I am asked to evaluate, principal value of
$$\int_{-\infty}^\infty\frac{\cos(x)}{a^2-x^2} \, dx=\pi \frac{\sin (a)}{a},a>0$$
If we start from $$\oint\limits_{C}\frac{e^{iz}}{a^2-z^2}dz,a>0$$ the line $C$ is composed of the half circle $\Gamma$, pole circles at $-a,a, \gamma_1,\gamma_2$ whose circumferences are ($r,r_1,r_2$), and a portion of the $x$-axis. If we use the Cauchy remainder theorem, we get
$$
\begin{split}
\int_0^\pi \frac{e^{ir\cos \theta -r\sin \theta}}
{a^2-r^2e^{2-\theta}}
ire^{i\theta} \, d\theta
&+ \int_{-r}^{-a-r_2} f(x) \, dx
+ J_2 \\
&+ \int_{-a+r_2}^{a-r_1} f(x) \, dx
+ J_1
+ \int_{a+r_1}^r f(x) \, dx
= 0
\end{split}
$$
Since $\left|\int_0^\pi \frac{e^{ir\cos \theta -rsin \theta}}{a^2-r^2 e^{2-\theta}}ire^{i\theta} \, d\theta\right|\leq{\frac{\pi r}{r^2-a^2},(r>a)}$
We get $$\lim_{n \to \infty}\int_0^\pi \frac{e^{ir\cos \theta -r\sin \theta}}{a^2-r^2e^{2-\theta}}ire^{i\theta} \, d\theta=0$$
Evaluating residuum at $J_{1}$ and $J_{2}$ we get $$J_1=\operatorname{Res}f(a)=\lim_{x \to a}(a-x)\frac{e^{ix}}{(a-x)(a+x)} =\frac{e^{ia}}{2a}$$ and $$J_2= \operatorname{Res}f(-a)=\lim_{x \to -a}(a+x)\frac{e^{ix}}{(a-x)(a+x)}=\frac{e^{-ia}}{2a}$$ In my book the author got $J_{1}=\frac{\pi i}{2a}e^{ia}\land J_2=-\frac{\pi i}{2a} e^{-ia}$ Where does the $\pi i$ come from ? also, why – in the second one?
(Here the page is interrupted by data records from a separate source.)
Aromatic Compounds Degradation, B Ketoadipate pathway in Streptomyces griseoplanus NRRL B 3064
Subsystem of EMBL GEMs Streptomyces griseoplanus NRRL B 3064, a genome-scale metabolic model of Streptomyces griseoplanus NRRL B 3064. It holds 7 reactions and 6 genes.
The model file names no subsystems; reactions are grouped by the subsystem or pathway that their identifiers have in BiGG, VMH, KEGG or MetaCyc.

reaction | equation | compartment | EC | gene rule | PMID
4 hydroxybenzoate NADPHoxygen oxidoreductase  3 hydroxylating | 4-Hydroxybenzoate + H+ + NADPH + O2 -> H2O + NADP+ + 3,4-Dihydroxybenzoate | cytosol | 1.14.13.33 | WP_055589135.1 | -
Protocatechuate 3 4 dioxygenase | O2 + 3,4-Dihydroxybenzoate -> 2 H+ + Cis,cis-Butadiene-1,2,4-tricarboxylate | cytosol | 1.13.11.3 | WP_055589134.1 and WP_055591426.1 | -
MUCCY kt | H+ + Cis,cis-Butadiene-1,2,4-tricarboxylate -> 4-Carboxymuconolactone | cytosol | 5.5.1.2 | WP_055585145.1 | -
Benzoate 1,2-dioxygenase | H+ + NADH + O2 + Benzoate -> NAD+ + Cis-1,2-Dihydroxycyclohexa-3,5-diene-1-carboxylate | cytosol | 1.14.12.10 | - | -
1,2-dihydrodihydroxybenzoate dehydrogenase | NAD+ + Cis-1,2-Dihydroxycyclohexa-3,5-diene-1-carboxylate -> CO2 + NADH + Catechol | cytosol | 1.3.1.25 | WP_055589833.1 | -
3-oxoadipate enol-lactone hydrolase | H2O + 5-Oxo-4,5-dihydrofuran-2-acetate -> H+ + 3-Oxoadipate | cytosol | 3.1.1.24 | WP_055589116.1 | -
3-oxoadipate CoA-transferase | Succinyl-CoA + 3-Oxoadipate -> 3-Oxoadipyl-CoA + Succinate | cytosol | 2.8.3.6 | - | -
Organism: Malonomonas rubra DSM 5091. Proteins placed by automatic annotation (unreviewed entries).

Member: cysteine desulfurase (EC 2.8.1.7). Genes: iscS (SAMN02745165_00034, A0A1M6B495)
  (sulfur carrier)-H + L-cysteine = (sulfur carrier)-SH + L-alanine [RHEA:43892]

Pathway: iron-sulfur cluster biosynthesis (cofactor biosynthesis) in Malonomonas rubra DSM 5091.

Is it because the residuum is at $-a$? Then, adding those two gives us the result, but still, where does $\pi$ come from?
Best Answer
I suspect that the author meant to write $\pi i$ times the residue terms. And the residue at $z=a$ is given by
$$\lim_{z\to a}(z-a)\frac{e^{iz}}{a^2-z^2}=-\frac{e^{ia}}{2a}$$
So, in order to provide support of your analysis, let's start from scratch and evaluate the closed contour integral
$$\begin{align} 0&=\oint_C\frac{e^{iz}}{a^2-z^2}\,dz\\\\ &=\int_{-R}^{-a-r}\frac{e^{ix}}{a^2-x^2}\,dx+\int_\pi^0 \frac{e^{i(-a+re^{i\phi})}}{a^2-(-a+re^{i\phi})^2}\,ire^{i\phi}\,d\phi\\\\ &+\int_{-a+r}^{a-r}\frac{e^{ix}}{a^2-x^2}\,dx+\int_\pi^0 \frac{e^{i(a+re^{i\phi})}}{a^2-(a+re^{i\phi})^2}\,ire^{i\phi}\,d\phi\\\\ &+\int_{a+r}^R \frac{e^{ix}}{a^2-x^2}\,dx+\int_0^\pi \frac{e^{iRe^{i\phi}}}{a^2-(Re^{i\phi})^2}\,iRe^{i\phi}\,d\phi\tag1 \end{align}$$
The last integral on the right-hand side of $(1)$ vanishes as $R\to\infty$. And as $r\to 0^+$, the second and fourth integrals on the right-hand side of $(1)$ approach $-\frac{i\pi e^{-ia}}{2a}$ and $\frac{i\pi e^{ia}}{2a}$, respectively.
We find, therefore, that the Cauchy Principal Value of the integral of interest is
$$\begin{align} \text{PV}\left(\int_{-\infty}^\infty \frac{\cos(x)}{a^2-x^2}\,dx\right)&=\lim_{r\to 0^+}\left(\int_{-\infty}^{-a-r}\frac{\sin(x)}{a^2-x^2}\,dx+\int_{-a+r}^{a-r}\frac{\sin(x)}{a^2-x^2}\,dx\\\\ +\int_{a+r}^\infty\frac{\sin(x)}{a^2-x^2}\,dx\right)\\\\ &=\frac{\pi\sin(a)}{a} \end{align}$$
as was to be shown.